(The problem):
An exact reproduction of the lines from the one with "Organism: Thermococcus piezophilus" to the end of the data below is required. No other lines may be included.

Start of Data for this task

A KEGG organism pathway
Organism: Thermococcus piezophilus (Prokaryotes > Archaea > Methanobacteriota > Thermococcus)

[Interactions and regulation (reference wiring, genes placed by orthology)]
A7C91_09195 [MMAB] activates Cob(II)alamin by binding.
Cobamide coenzyme binds A7C91_00880 [MMAA].

[Genes]
A7C91_09195: ATP:cob(I)alamin adenosyltransferase [K00798; EC 2.5.1.17]
A7C91_00880: GTPase [K07588; EC 3.6.5.-]

Name of this pathway: Cobalamin transport and metabolism - Thermococcus piezophilus
KEGG pathway tpie04980
Class: Organismal Systems > Digestive system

End of Data for this task

(Exercise result):
Organism: Thermococcus piezophilus (Prokaryotes > Archaea > Methanobacteriota > Thermococcus)

[Interactions and regulation (reference wiring, genes placed by orthology)]
A7C91_09195 [MMAB] activates Cob(II)alamin by binding.
Cobamide coenzyme binds A7C91_00880 [MMAA].

[Genes]
A7C91_09195: ATP:cob(I)alamin adenosyltransferase [K00798; EC 2.5.1.17]
A7C91_00880: GTPase [K07588; EC 3.6.5.-]

Name of this pathway: Cobalamin transport and metabolism - Thermococcus piezophilus
KEGG pathway tpie04980
Class: Organismal Systems > Digestive system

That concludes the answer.